Task goal:
For the entries below, the expected answer is the line with "(decarboxylating) | 13-methyl-tetra-decanoyl-ACP", the line with "(decarboxylating) | 2-methylbutanoyl-ACP,2-methylbutyryl-ACP", and every line between them, exactly as written, and nothing more.

::: Information provided :::

7-methyl-octanoyl-ACPmalonyl-[acyl-carrier-protein] C-acyltransferase (decarboxylating) | 7-methyl-octanoyl-ACP + proton + Malonyl-[acyl-carrier protein] → 9-methyl-3-oxo-decanoyl-ACP + acyl carrier protein + Carbon dioxide | cytosol | 2.3.1.41 | HMPREF0908_RS00990 and HMPREF0908_RS01020 | -
9-methyl-3-oxo-decanoyl-ACPNADP+ oxidoreductase | 9-methyl-3-oxo-decanoyl-ACP + proton + Nicotinamide adenine dinucleotide phosphate - reduced ⇌ 9-methyl-3-hydroxy-decanoyl-ACP + Nicotinamide adenine dinucleotide phosphate | cytosol | 1.1.1.100 | HMPREF0908_RS01005 or HMPREF0908_RS02200 or HMPREF0908_RS08270 | -
9-methyl-3-hydroxy-decanoyl-ACP hydro-lyase | 9-methyl-3-hydroxy-decanoyl-ACP → 9-methyl-trans-dec-2-enoyl-ACP + Water | cytosol | 4.2.1.59 | - | -
9-methyl-trans-dec-2-enoyl-ACPNAD+ oxidoreductase (A-specific) | 9-methyl-trans-dec-2-enoyl-ACP + proton + Nicotinamide adenine dinucleotide - reduced → 9-methyl-decanoyl-ACP + Nicotinamide adenine dinucleotide | cytosol | 1.3.1.9 | - | -
9-methyl-decanoyl-ACPmalonyl-[acyl-carrier-protein] C-acyltransferase (decarboxylating) | 9-methyl-decanoyl-ACP + proton + Malonyl-[acyl-carrier protein] → 11-methyl-3-oxo-dodecanoyl-ACP + acyl carrier protein + Carbon dioxide | cytosol | 2.3.1.41 | HMPREF0908_RS01020 and HMPREF0908_RS00990 | -
11-methyl-3-oxo-dodecanoyl-ACPNADP+ oxidoreductase | 11-methyl-3-oxo-dodecanoyl-ACP + proton + Nicotinamide adenine dinucleotide phosphate - reduced ⇌ 11-methyl-3-hydroxy-dodecanoyl-ACP + Nicotinamide adenine dinucleotide phosphate | cytosol | 1.1.1.100 | HMPREF0908_RS01005 or HMPREF0908_RS02200 or HMPREF0908_RS08270 | -
11-methyl-3-hydroxy-dodecanoyl-ACP hydro-lyase | 11-methyl-3-hydroxy-dodecanoyl-ACP → 11-methyl-trans-dodec-2-enoyl-ACP + Water | cytosol | 4.2.1.59 | - | -
11-methyl-trans-dodec-2-enoyl-ACPNAD+ oxidoreductase (A-specific) | 11-methyl-trans-dodec-2-enoyl-ACP + proton + Nicotinamide adenine dinucleotide - reduced → 11-methyl-dodecanoyl-ACP + Nicotinamide adenine dinucleotide | cytosol | 1.3.1.9 | - | -
11-methyl-dodecanoyl-ACPmalonyl-[acyl-carrier-protein] C-acyltransferase (decarboxylating) | 11-methyl-dodecanoyl-ACP + proton + Malonyl-[acyl-carrier protein] → 13-methyl-3-oxo-tetra-decanoyl-ACP + acyl carrier protein + Carbon dioxide | cytosol | 2.3.1.41 | HMPREF0908_RS01020 and HMPREF0908_RS00990 | -
13-methyl-3-oxo-tetra-decanoyl-ACPNADP+ oxidoreductase | 13-methyl-3-oxo-tetra-decanoyl-ACP + proton + Nicotinamide adenine dinucleotide phosphate - reduced ⇌ 13-methyl-3-hydroxy-tetra-decanoyl-ACP + Nicotinamide adenine dinucleotide phosphate | cytosol | 1.1.1.100 | HMPREF0908_RS02200 or HMPREF0908_RS01005 or HMPREF0908_RS08270 | -
13-methyl-3-hydroxy-tetra-decanoyl-ACP hydro-lyase | 13-methyl-3-hydroxy-tetra-decanoyl-ACP → 13-methyl-trans-tetra-dec-2-enoyl-ACP + Water | cytosol | 4.2.1.59 | - | -
13-methyl-trans-tetra-dec-2-enoyl-ACPNAD+ oxidoreductase (A-specific) | 13-methyl-trans-tetra-dec-2-enoyl-ACP + proton + Nicotinamide adenine dinucleotide - reduced → 13-methyl-tetra-decanoyl-ACP + Nicotinamide adenine dinucleotide | cytosol | 1.3.1.9 | - | -
13-methyl-tetra-decanoyl-ACPmalonyl-[acyl-carrier-protein] C-acyltransferase (decarboxylating) | 13-methyl-tetra-decanoyl-ACP + proton + Malonyl-[acyl-carrier protein] → 15-methyl-3-oxo-hexa-decanoyl-ACP + acyl carrier protein + Carbon dioxide | cytosol | 2.3.1.41 | HMPREF0908_RS00990 and HMPREF0908_RS01020 | -
15-methyl-3-oxo-hexa-decanoyl-ACPNADP+ oxidoreductase | 15-methyl-3-oxo-hexa-decanoyl-ACP + proton + Nicotinamide adenine dinucleotide phosphate - reduced ⇌ 15-methyl-3-hydroxy-hexa-decanoyl-ACP + Nicotinamide adenine dinucleotide phosphate | cytosol | 1.1.1.100 | HMPREF0908_RS01005 or HMPREF0908_RS02200 or HMPREF0908_RS08270 | -
15-methyl-3-hydroxy-hexa-decanoyl-ACP hydro-lyase | 15-methyl-3-hydroxy-hexa-decanoyl-ACP → 15-methyl-trans-hexa-dec-2-enoyl-ACP + Water | cytosol | 4.2.1.59 | - | -
15-methyl-trans-hexa-dec-2-enoyl-ACPNAD+ oxidoreductase (A-specific) | 15-methyl-trans-hexa-dec-2-enoyl-ACP + proton + Nicotinamide adenine dinucleotide - reduced → 15-methyl-hexa-decanoyl-ACP + Nicotinamide adenine dinucleotide | cytosol | 1.3.1.9 | - | -
4-methyl-3-oxo-hexanoyl-ACPmalonyl-[acyl-carrier-protein] C-acyltransferase (decarboxylating) | 2-methylbutanoyl-ACP,2-methylbutyryl-ACP + proton + Malonyl-[acyl-carrier protein] → 4-methyl-3-oxo-hexanoyl-ACP + acyl carrier protein + Carbon dioxide | cytosol | 2.3.1.41 | HMPREF0908_RS00990 and HMPREF0908_RS01020 | -
4-methyl-3-oxo-hexanoyl-ACPNADP+ oxidoreductase | 4-methyl-3-oxo-hexanoyl-ACP + proton + Nicotinamide adenine dinucleotide phosphate - reduced ⇌ 4-methyl-3-hydroxy-hexanoyl-ACP + Nicotinamide adenine dinucleotide phosphate | cytosol | 1.1.1.100 | HMPREF0908_RS02200 or HMPREF0908_RS01005 or HMPREF0908_RS08270 | -
4-methyl-3-hydroxy-hexanoyl-ACP hydro-lyase | 4-methyl-3-hydroxy-hexanoyl-ACP → 4-methyl-trans-hex-2-enoyl-ACP + Water | cytosol | 4.2.1.59 | - | -
4-methyl-trans-hex-2-enoyl-ACPNAD+ oxidoreductase (A-specific) | 4-methyl-trans-hex-2-enoyl-ACP + proton + Nicotinamide adenine dinucleotide - reduced → 4-methyl-hexanoyl-ACP + Nicotinamide adenine dinucleotide | cytosol | 1.3.1.9 | - | -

:::

Solution:
13-methyl-tetra-decanoyl-ACPmalonyl-[acyl-carrier-protein] C-acyltransferase (decarboxylating) | 13-methyl-tetra-decanoyl-ACP + proton + Malonyl-[acyl-carrier protein] → 15-methyl-3-oxo-hexa-decanoyl-ACP + acyl carrier protein + Carbon dioxide | cytosol | 2.3.1.41 | HMPREF0908_RS00990 and HMPREF0908_RS01020 | -
15-methyl-3-oxo-hexa-decanoyl-ACPNADP+ oxidoreductase | 15-methyl-3-oxo-hexa-decanoyl-ACP + proton + Nicotinamide adenine dinucleotide phosphate - reduced ⇌ 15-methyl-3-hydroxy-hexa-decanoyl-ACP + Nicotinamide adenine dinucleotide phosphate | cytosol | 1.1.1.100 | HMPREF0908_RS01005 or HMPREF0908_RS02200 or HMPREF0908_RS08270 | -
15-methyl-3-hydroxy-hexa-decanoyl-ACP hydro-lyase | 15-methyl-3-hydroxy-hexa-decanoyl-ACP → 15-methyl-trans-hexa-dec-2-enoyl-ACP + Water | cytosol | 4.2.1.59 | - | -
15-methyl-trans-hexa-dec-2-enoyl-ACPNAD+ oxidoreductase (A-specific) | 15-methyl-trans-hexa-dec-2-enoyl-ACP + proton + Nicotinamide adenine dinucleotide - reduced → 15-methyl-hexa-decanoyl-ACP + Nicotinamide adenine dinucleotide | cytosol | 1.3.1.9 | - | -
4-methyl-3-oxo-hexanoyl-ACPmalonyl-[acyl-carrier-protein] C-acyltransferase (decarboxylating) | 2-methylbutanoyl-ACP,2-methylbutyryl-ACP + proton + Malonyl-[acyl-carrier protein] → 4-methyl-3-oxo-hexanoyl-ACP + acyl carrier protein + Carbon dioxide | cytosol | 2.3.1.41 | HMPREF0908_RS00990 and HMPREF0908_RS01020 | -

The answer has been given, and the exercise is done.